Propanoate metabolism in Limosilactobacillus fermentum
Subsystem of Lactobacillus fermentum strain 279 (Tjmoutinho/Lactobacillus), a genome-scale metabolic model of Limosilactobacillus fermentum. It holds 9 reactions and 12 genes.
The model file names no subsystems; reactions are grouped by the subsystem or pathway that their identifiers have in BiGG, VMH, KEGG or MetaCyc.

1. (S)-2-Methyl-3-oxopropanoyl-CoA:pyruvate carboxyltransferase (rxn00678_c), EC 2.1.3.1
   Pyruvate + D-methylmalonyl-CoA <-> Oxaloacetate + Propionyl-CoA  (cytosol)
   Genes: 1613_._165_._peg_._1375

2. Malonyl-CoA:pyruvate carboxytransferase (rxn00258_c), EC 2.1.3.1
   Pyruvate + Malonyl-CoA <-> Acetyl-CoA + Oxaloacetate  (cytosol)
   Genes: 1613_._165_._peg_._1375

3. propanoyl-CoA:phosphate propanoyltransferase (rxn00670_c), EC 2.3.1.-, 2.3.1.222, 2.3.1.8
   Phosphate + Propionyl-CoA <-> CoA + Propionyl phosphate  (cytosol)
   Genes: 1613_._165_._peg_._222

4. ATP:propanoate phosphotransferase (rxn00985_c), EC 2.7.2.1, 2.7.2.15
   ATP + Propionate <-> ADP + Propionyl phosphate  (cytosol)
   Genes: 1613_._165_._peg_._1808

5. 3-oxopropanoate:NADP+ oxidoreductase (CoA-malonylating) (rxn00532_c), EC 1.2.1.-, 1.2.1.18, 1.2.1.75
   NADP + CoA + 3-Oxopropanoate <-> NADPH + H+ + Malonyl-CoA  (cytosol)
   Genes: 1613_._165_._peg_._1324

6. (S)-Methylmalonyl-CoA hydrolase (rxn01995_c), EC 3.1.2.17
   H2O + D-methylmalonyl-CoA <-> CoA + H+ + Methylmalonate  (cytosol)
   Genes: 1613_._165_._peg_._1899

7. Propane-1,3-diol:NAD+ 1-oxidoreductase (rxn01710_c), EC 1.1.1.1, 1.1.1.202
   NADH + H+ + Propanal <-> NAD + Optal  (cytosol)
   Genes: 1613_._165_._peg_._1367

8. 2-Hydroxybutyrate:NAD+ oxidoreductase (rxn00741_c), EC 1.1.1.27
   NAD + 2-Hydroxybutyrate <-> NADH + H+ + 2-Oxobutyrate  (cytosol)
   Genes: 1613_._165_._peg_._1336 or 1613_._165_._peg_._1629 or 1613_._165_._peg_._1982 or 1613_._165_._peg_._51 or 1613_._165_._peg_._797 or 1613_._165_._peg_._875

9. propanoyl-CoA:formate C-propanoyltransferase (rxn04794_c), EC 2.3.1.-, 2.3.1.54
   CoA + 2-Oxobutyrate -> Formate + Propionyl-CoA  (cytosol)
----
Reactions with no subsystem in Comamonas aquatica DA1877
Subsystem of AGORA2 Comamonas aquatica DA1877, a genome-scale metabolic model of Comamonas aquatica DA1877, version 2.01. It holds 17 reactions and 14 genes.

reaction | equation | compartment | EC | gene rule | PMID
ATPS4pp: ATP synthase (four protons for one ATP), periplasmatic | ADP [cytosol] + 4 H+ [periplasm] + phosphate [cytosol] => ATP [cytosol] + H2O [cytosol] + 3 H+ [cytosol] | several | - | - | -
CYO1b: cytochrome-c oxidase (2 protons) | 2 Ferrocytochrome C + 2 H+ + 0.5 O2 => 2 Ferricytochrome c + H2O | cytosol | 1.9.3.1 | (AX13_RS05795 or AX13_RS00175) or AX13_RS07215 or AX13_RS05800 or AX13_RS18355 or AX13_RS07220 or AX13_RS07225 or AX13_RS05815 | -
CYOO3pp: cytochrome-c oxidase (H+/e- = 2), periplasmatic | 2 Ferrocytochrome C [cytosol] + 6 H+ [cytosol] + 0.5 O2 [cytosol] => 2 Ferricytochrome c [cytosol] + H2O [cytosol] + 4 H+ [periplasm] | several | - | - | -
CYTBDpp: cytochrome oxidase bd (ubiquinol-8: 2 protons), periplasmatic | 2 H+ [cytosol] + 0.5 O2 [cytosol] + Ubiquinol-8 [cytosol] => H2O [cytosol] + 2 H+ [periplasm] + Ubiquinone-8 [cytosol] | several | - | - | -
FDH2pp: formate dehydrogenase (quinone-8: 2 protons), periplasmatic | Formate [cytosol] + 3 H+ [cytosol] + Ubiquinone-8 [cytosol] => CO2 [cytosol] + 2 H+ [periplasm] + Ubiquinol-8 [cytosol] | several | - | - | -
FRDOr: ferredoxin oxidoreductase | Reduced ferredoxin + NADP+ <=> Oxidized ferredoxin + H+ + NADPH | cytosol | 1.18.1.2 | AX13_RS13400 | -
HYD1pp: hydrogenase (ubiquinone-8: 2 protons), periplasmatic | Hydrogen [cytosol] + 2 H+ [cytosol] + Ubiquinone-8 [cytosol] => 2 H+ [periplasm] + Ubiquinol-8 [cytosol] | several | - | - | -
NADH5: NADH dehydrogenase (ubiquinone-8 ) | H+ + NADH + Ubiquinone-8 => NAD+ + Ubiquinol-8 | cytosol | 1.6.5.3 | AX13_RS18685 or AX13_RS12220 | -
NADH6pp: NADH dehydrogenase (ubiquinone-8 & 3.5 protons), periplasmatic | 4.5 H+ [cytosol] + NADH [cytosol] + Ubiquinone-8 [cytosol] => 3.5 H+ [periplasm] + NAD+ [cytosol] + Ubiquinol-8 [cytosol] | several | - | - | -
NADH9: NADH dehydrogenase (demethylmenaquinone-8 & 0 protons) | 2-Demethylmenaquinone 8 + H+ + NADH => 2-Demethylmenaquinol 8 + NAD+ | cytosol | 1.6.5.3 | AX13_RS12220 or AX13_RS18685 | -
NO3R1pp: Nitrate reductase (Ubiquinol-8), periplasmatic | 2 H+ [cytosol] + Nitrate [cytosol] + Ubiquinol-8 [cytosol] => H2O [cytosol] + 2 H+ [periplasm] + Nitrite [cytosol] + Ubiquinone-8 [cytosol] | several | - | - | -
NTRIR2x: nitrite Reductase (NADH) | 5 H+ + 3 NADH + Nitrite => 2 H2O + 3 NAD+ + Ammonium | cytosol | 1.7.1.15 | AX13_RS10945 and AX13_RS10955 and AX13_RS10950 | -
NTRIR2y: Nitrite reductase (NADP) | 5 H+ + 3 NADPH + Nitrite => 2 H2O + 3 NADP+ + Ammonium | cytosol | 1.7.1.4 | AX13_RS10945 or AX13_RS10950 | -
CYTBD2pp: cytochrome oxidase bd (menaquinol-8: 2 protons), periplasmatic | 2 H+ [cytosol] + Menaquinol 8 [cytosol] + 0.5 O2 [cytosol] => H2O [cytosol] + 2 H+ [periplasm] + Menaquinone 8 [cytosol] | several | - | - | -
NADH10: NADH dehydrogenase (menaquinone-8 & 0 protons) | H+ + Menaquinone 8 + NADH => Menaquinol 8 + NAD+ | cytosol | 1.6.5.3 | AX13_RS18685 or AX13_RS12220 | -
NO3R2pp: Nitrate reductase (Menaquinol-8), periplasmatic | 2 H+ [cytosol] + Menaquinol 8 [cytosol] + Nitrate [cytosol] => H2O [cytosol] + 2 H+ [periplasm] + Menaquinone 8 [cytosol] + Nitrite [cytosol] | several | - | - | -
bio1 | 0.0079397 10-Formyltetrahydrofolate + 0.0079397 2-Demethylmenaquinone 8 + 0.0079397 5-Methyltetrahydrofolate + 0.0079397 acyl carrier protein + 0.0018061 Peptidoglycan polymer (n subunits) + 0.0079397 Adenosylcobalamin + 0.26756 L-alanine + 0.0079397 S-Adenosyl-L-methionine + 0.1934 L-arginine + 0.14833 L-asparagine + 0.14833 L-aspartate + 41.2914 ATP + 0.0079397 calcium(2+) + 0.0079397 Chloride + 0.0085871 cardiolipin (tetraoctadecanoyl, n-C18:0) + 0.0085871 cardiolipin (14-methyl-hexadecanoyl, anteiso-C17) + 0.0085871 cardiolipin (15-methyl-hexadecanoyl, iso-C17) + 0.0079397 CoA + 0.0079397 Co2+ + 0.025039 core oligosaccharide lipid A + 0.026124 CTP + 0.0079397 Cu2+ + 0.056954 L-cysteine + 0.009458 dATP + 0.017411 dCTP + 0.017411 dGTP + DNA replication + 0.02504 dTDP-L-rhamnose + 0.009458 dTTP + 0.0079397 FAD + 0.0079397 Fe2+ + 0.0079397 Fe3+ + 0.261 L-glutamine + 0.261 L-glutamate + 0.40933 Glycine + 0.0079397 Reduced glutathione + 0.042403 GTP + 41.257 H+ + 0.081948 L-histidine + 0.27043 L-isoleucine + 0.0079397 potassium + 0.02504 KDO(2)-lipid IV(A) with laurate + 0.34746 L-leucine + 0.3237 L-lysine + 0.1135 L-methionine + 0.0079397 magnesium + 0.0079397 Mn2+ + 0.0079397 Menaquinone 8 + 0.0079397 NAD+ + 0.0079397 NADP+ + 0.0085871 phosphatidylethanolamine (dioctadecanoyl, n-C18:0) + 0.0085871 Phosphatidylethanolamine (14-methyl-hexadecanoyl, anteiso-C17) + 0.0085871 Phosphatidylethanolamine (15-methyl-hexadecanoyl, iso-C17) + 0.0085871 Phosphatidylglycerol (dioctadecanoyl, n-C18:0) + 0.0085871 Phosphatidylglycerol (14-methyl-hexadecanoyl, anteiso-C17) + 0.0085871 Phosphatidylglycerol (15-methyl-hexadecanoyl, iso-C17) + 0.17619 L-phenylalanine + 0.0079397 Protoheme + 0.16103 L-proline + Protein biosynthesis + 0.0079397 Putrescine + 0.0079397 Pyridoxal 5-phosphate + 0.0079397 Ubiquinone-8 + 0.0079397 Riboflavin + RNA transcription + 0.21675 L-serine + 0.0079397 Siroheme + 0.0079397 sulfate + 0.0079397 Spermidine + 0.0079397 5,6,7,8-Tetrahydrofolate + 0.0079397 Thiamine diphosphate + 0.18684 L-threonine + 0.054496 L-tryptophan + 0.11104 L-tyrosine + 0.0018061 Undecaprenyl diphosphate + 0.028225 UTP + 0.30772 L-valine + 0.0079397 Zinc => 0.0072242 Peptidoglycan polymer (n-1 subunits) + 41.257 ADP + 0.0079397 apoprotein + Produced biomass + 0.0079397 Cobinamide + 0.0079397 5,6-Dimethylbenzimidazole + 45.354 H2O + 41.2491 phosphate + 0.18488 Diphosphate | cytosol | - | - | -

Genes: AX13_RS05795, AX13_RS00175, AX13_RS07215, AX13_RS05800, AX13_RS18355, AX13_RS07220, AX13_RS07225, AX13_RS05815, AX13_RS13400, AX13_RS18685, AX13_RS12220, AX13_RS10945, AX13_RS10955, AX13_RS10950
----
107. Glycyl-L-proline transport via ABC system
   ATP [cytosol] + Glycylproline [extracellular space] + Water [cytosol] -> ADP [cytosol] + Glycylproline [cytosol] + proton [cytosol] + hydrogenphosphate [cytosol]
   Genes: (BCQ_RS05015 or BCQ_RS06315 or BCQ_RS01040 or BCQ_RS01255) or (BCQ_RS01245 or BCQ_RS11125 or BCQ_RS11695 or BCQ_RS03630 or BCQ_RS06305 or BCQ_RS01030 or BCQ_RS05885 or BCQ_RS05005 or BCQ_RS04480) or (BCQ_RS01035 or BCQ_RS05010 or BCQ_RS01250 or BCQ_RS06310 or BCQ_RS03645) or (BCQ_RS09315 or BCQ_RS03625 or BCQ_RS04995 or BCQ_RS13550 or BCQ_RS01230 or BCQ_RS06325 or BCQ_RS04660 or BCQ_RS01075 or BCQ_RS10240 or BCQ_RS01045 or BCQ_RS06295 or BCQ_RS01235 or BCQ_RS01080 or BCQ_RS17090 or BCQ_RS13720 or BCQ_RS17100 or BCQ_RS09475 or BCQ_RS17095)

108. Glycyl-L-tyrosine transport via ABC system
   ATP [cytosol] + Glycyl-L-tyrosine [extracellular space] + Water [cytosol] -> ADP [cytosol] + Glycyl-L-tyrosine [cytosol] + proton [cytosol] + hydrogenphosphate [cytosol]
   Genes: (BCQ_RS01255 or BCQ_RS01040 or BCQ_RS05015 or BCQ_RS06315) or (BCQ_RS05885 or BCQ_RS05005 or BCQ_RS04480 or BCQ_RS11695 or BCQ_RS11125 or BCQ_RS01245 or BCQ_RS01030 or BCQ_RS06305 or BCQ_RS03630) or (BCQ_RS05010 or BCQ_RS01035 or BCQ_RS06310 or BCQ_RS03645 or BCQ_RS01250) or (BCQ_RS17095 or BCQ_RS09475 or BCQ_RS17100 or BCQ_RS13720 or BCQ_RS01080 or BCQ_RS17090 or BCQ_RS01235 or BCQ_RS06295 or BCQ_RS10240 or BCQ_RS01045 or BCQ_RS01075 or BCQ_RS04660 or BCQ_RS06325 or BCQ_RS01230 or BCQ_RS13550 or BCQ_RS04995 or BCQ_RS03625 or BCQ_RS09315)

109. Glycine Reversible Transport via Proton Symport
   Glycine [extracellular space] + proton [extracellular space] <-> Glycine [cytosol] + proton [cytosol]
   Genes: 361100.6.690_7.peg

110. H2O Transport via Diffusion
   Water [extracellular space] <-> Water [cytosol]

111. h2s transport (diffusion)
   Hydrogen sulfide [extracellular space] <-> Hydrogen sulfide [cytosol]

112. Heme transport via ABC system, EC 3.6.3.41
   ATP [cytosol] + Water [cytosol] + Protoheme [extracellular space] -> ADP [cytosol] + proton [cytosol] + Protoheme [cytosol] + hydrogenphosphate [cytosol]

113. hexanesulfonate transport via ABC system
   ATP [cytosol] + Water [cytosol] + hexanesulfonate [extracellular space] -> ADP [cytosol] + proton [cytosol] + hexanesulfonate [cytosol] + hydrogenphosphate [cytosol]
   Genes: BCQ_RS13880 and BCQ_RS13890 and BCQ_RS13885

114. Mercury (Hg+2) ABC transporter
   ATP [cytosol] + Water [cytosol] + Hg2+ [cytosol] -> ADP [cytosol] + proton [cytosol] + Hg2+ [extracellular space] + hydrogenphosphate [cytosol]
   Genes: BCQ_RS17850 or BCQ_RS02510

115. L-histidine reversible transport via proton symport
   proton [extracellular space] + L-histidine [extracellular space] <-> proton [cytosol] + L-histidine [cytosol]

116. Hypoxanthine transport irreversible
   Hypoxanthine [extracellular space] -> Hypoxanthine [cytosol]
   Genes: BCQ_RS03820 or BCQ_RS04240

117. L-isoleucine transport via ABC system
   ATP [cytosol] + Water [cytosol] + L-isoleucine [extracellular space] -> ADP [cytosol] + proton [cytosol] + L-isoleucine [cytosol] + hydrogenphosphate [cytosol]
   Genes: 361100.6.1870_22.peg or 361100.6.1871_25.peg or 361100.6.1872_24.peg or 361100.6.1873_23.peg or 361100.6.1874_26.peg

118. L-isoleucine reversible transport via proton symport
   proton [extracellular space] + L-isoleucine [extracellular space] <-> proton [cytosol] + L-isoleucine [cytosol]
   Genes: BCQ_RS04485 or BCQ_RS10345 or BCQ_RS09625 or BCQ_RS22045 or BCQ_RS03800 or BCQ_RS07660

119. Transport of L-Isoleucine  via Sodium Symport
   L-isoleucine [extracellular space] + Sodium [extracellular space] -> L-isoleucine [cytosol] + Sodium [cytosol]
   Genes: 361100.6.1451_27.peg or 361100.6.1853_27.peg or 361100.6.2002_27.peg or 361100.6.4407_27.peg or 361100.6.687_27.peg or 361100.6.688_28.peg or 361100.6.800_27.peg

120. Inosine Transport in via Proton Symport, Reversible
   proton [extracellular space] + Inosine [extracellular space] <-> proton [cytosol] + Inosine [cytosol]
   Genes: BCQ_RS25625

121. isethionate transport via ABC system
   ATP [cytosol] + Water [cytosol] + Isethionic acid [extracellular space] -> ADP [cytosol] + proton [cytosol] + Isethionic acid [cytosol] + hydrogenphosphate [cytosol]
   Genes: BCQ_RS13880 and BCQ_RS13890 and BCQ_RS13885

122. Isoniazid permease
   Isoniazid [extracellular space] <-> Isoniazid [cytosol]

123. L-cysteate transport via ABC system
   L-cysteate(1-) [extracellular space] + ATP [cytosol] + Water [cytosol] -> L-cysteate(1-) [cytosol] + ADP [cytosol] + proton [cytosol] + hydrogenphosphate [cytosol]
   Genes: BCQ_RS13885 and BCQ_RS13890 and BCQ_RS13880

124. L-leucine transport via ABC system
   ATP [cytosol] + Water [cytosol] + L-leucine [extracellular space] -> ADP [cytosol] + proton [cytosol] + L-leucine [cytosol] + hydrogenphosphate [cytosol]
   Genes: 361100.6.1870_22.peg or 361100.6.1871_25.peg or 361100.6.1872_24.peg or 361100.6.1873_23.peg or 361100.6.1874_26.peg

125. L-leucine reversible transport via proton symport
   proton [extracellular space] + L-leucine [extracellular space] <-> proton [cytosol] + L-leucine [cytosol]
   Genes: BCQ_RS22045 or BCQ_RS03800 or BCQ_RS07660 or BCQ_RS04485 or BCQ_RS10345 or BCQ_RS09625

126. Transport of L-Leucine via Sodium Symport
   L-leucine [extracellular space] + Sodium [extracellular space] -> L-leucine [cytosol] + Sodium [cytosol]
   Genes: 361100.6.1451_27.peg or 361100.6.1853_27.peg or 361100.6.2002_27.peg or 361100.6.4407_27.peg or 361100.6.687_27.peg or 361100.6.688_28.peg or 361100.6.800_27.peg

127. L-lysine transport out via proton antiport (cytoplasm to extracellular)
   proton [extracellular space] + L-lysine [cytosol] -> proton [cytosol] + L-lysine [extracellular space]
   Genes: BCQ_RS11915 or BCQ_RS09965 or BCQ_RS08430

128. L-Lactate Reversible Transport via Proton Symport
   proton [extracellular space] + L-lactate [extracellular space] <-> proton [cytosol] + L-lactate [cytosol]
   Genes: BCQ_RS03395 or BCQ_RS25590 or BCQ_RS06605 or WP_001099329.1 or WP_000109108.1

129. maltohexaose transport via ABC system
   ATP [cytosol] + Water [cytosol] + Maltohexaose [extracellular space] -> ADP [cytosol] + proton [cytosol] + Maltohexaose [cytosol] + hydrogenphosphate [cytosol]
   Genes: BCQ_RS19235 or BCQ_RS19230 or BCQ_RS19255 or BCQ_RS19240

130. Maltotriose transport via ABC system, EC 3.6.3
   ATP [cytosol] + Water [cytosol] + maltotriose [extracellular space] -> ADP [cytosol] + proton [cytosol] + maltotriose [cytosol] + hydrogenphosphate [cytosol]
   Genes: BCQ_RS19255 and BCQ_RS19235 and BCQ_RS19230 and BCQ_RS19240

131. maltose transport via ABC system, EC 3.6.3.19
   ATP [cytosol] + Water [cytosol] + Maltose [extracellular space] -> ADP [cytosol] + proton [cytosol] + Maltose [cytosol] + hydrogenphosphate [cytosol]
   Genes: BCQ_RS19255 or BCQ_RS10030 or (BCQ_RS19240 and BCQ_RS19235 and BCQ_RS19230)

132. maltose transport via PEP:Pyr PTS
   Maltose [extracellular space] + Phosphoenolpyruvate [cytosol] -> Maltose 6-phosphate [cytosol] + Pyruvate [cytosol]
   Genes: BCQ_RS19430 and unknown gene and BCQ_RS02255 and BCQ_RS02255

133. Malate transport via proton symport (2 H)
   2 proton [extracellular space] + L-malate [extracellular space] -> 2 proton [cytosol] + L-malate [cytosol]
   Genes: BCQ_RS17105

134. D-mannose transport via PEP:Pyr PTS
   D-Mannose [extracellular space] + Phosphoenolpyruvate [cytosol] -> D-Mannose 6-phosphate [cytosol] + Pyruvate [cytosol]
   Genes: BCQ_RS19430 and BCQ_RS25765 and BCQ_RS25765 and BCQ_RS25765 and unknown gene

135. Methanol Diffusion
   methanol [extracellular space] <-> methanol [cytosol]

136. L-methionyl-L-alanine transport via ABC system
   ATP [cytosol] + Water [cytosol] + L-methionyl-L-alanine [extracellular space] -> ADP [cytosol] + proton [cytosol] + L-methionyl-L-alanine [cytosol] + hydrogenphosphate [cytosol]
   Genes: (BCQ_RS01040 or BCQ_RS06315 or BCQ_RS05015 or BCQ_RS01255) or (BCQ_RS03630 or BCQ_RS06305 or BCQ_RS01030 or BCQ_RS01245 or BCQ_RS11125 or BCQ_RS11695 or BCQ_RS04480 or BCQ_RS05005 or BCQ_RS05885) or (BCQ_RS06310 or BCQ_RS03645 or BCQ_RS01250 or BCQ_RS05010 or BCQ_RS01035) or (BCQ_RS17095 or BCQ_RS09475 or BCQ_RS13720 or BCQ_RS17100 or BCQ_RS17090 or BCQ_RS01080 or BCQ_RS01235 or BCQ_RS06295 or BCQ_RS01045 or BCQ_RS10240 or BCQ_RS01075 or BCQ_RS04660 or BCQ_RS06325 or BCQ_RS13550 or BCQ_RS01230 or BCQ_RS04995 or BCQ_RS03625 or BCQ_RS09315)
----
● PROBLEM STATEMENT:
Would you please copy exactly the part of the entries above that begins at the line containing "107. Glycyl-L-proline transport" and ends at the line containing "ATP [cytosol] + Glycylproline", both lines included?

● RESULT BELOW:
107. Glycyl-L-proline transport via ABC system
   ATP [cytosol] + Glycylproline [extracellular space] + Water [cytosol] -> ADP [cytosol] + Glycylproline [cytosol] + proton [cytosol] + hydrogenphosphate [cytosol]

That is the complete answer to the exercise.